SHE came to the Kashmir Valley as a young bride in 1947 from Lahore. "Both of us were doctors; he was a Kashmiri Pundit and I was a Punjabi... and ours was an arranged marriage. But after having lived in Srinagar for 57 years I consider myself a Kashmiri Pundit," says 80-year old Dr Jagat Mohini, director of the Rattanrani Memorial Hospital, which is as old as her years in Kashmir.

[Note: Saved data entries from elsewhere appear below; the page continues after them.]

Organism: Histoplasma capsulatum G186AR. Proteins placed by automatic annotation (unreviewed entries).

Sub-pathway: L-arginine from L-ornithine and carbamoyl phosphate
Step 3 of 3: argininosuccinate lyase (EC 4.3.2.1). Genes: HCBG_08210 (C0NXL8)
  2-(N(omega)-L-arginino)succinate = fumarate + L-arginine [RHEA:24020]

Sub-pathway: N(2)-acetyl-L-ornithine from L-glutamate
Step 1 of 4: amino-acid N-acetyltransferase (EC 2.3.1.1). Genes: HCBG_04309 (C0NLC9)
  L-glutamate + acetyl-CoA = N-acetyl-L-glutamate + CoA + H(+) [RHEA:24292]

Not placed at a step:
Other members. Genes: HCBG_00992 (C0NCZ6), HCBG_02889 (C0NHR7), HCBG_03907 (C0NL77)

Pathway: L-arginine biosynthesis (amino-acid biosynthesis) in Histoplasma capsulatum G186AR.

The hospital functions from an old building, where she also runs a nurses training school. In a chat with Business Line, the gynaecologist looked back wistfully at her "long and happy years in Kashmir, where I have got as much love from the Muslims as from the Hindus."

Her husband died in 1988. The turmoil began in 1989 and even though many Pundits fled the Valley, she did not feel she should leave. "On the contrary I felt I should stay back. This was my home, and I was as much a Kashmiri as anybody. So why should I leave, I asked myself."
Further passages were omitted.